Items listed in a dataset
╔══

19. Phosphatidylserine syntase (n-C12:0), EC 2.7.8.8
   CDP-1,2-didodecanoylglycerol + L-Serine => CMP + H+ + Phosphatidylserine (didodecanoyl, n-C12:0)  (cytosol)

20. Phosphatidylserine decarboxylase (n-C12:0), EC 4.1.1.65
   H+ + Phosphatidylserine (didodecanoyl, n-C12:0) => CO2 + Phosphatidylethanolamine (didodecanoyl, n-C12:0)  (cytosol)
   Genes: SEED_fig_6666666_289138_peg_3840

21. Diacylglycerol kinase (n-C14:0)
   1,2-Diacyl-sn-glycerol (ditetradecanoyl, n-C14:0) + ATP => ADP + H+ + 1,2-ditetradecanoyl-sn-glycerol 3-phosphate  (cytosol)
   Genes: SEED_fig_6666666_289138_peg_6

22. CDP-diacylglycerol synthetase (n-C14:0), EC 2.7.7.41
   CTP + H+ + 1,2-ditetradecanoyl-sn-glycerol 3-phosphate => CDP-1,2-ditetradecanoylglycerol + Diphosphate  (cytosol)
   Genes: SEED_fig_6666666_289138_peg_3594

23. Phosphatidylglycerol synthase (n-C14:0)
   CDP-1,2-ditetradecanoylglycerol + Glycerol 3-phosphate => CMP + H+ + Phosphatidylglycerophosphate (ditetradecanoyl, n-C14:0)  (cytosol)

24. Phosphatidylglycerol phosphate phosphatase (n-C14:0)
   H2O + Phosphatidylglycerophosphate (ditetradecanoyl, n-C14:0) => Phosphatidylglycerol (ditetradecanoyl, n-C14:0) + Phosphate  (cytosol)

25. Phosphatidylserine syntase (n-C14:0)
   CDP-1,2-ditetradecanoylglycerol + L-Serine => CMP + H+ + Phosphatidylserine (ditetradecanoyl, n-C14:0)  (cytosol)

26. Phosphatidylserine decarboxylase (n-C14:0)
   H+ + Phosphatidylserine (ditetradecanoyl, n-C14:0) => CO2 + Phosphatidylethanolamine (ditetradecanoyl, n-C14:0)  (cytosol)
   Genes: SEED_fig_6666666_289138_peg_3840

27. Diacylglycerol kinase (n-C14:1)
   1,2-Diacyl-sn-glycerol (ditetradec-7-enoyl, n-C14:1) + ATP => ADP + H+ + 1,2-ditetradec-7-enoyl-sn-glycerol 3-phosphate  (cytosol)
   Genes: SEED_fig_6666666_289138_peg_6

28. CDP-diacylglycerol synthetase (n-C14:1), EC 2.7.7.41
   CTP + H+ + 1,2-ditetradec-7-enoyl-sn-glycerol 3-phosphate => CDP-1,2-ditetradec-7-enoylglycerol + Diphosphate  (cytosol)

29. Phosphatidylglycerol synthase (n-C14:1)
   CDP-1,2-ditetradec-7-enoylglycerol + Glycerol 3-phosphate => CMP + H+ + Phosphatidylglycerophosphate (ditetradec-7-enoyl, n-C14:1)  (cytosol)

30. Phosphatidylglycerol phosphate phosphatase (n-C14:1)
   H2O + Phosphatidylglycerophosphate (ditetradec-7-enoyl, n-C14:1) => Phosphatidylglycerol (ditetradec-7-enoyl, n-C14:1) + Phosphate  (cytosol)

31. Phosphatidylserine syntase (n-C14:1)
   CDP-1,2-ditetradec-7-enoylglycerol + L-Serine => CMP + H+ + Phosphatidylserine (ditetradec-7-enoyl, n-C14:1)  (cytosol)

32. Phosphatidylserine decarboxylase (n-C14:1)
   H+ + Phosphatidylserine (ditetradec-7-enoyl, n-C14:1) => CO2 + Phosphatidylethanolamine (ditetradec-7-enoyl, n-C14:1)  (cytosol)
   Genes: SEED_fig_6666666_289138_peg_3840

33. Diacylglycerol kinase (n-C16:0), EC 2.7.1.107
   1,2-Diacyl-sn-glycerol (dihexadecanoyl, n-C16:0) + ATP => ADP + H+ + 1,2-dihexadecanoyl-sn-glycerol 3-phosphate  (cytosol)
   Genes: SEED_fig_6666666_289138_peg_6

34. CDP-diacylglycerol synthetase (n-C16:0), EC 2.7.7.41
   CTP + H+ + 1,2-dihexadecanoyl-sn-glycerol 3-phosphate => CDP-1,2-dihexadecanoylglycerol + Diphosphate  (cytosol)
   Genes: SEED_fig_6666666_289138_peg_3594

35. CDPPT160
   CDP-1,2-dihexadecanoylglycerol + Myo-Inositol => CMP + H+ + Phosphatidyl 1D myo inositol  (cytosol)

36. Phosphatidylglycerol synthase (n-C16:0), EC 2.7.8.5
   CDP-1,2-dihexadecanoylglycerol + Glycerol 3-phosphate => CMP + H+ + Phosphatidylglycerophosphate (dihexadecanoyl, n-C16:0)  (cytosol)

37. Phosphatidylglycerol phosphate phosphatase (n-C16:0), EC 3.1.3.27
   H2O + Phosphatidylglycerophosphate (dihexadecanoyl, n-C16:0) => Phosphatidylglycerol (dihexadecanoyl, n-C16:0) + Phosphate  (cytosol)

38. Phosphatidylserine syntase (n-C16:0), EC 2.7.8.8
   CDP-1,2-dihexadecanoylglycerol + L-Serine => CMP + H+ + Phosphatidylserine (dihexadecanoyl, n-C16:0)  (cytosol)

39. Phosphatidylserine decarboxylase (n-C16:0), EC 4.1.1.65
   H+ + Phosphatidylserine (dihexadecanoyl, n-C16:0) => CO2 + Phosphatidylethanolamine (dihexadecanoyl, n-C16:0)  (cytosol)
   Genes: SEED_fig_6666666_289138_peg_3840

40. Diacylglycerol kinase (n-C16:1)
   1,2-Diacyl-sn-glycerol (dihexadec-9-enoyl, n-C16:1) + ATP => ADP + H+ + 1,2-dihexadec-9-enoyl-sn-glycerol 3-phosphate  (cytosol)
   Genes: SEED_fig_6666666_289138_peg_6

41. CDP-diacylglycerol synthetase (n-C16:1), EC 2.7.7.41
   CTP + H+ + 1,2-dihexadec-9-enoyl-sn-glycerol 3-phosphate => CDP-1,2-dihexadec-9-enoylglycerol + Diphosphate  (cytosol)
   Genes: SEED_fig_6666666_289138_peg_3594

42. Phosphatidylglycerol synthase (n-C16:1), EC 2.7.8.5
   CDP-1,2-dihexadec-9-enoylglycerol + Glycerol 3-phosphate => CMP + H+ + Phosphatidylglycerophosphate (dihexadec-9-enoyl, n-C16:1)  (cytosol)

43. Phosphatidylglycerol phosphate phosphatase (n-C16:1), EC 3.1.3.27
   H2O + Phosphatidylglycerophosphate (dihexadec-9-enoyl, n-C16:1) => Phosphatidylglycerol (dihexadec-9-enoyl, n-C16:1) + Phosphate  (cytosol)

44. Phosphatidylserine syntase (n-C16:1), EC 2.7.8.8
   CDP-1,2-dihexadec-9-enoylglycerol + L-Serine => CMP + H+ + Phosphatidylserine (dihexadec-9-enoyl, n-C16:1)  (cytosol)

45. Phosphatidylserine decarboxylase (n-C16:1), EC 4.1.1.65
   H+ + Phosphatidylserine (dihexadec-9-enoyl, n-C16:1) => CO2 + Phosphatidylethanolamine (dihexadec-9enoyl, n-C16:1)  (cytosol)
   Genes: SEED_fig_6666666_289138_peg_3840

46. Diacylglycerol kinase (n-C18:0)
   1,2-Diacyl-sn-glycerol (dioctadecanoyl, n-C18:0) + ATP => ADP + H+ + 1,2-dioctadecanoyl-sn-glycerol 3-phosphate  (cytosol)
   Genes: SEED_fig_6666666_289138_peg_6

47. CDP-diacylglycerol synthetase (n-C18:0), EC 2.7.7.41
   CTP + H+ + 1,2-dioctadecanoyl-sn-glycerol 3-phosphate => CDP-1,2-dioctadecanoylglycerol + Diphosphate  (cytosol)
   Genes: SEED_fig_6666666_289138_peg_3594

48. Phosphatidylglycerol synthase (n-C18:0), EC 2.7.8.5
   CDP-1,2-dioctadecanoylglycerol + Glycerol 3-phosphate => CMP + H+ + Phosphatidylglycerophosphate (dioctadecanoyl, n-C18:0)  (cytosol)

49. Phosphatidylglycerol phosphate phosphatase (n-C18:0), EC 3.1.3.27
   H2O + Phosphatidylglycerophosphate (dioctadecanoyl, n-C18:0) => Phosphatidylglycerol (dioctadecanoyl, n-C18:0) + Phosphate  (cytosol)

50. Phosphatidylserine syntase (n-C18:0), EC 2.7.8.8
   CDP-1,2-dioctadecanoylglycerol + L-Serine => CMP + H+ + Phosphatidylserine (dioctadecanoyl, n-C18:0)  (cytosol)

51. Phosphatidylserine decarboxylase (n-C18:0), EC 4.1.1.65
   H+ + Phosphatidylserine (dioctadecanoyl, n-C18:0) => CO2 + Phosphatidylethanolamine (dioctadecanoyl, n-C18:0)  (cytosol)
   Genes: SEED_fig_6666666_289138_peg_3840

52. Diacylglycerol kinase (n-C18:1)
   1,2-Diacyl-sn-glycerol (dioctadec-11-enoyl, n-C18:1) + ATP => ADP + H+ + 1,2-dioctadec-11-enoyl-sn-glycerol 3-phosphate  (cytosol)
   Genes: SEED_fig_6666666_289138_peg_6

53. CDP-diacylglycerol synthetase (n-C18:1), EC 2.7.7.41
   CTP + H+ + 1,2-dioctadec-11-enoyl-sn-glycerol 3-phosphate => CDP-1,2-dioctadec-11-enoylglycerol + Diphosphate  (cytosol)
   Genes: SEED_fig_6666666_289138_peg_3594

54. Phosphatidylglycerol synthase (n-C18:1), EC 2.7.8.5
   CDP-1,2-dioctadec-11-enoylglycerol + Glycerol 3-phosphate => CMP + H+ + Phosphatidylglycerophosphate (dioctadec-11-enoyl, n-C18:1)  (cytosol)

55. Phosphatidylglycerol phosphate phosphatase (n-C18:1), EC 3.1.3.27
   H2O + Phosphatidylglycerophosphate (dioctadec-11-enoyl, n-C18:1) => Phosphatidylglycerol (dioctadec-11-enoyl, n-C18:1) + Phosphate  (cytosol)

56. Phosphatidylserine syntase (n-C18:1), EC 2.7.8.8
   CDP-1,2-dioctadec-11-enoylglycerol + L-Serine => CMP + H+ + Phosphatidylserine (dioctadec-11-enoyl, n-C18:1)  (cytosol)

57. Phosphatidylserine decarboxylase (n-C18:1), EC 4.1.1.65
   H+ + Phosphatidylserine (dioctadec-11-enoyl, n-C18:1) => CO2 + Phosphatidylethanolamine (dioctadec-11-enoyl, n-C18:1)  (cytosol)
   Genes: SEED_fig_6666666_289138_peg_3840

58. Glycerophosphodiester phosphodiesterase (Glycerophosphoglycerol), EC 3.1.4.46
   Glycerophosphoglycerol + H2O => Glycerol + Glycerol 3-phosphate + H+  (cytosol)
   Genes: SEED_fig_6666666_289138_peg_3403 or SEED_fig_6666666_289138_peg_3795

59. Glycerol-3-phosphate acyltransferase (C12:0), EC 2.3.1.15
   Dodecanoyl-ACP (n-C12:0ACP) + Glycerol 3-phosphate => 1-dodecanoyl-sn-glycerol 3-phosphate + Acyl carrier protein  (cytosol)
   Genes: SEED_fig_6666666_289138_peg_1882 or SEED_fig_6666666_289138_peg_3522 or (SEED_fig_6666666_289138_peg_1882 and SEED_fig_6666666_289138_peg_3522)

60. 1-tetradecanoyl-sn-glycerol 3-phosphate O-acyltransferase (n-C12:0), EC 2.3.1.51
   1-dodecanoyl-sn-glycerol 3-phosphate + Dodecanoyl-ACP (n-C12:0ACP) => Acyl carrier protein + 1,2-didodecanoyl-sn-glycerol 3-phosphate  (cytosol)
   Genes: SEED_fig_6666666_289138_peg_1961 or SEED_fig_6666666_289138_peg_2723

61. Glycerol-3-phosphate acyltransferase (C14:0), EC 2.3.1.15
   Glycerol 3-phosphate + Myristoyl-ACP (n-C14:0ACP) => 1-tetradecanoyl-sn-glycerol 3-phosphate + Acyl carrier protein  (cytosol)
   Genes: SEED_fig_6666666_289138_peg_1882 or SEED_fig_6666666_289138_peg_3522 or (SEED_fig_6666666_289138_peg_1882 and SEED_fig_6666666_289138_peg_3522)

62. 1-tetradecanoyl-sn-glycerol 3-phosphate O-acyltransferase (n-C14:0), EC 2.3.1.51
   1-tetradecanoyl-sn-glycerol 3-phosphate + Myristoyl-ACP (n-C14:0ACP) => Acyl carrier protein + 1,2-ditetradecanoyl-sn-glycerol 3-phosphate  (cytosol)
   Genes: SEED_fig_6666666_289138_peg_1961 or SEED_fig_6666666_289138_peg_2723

╚══

Work required: What are the lines above, starting at the one with "43. Phosphatidylglycerol phosphate" and ending at the one with "CDP-1,2-dihexadec-9-enoylglycerol + L-Serine"? Give them again exactly, and only them.

Expected answer:
43. Phosphatidylglycerol phosphate phosphatase (n-C16:1), EC 3.1.3.27
   H2O + Phosphatidylglycerophosphate (dihexadec-9-enoyl, n-C16:1) => Phosphatidylglycerol (dihexadec-9-enoyl, n-C16:1) + Phosphate  (cytosol)

44. Phosphatidylserine syntase (n-C16:1), EC 2.7.8.8
   CDP-1,2-dihexadec-9-enoylglycerol + L-Serine => CMP + H+ + Phosphatidylserine (dihexadec-9-enoyl, n-C16:1)  (cytosol)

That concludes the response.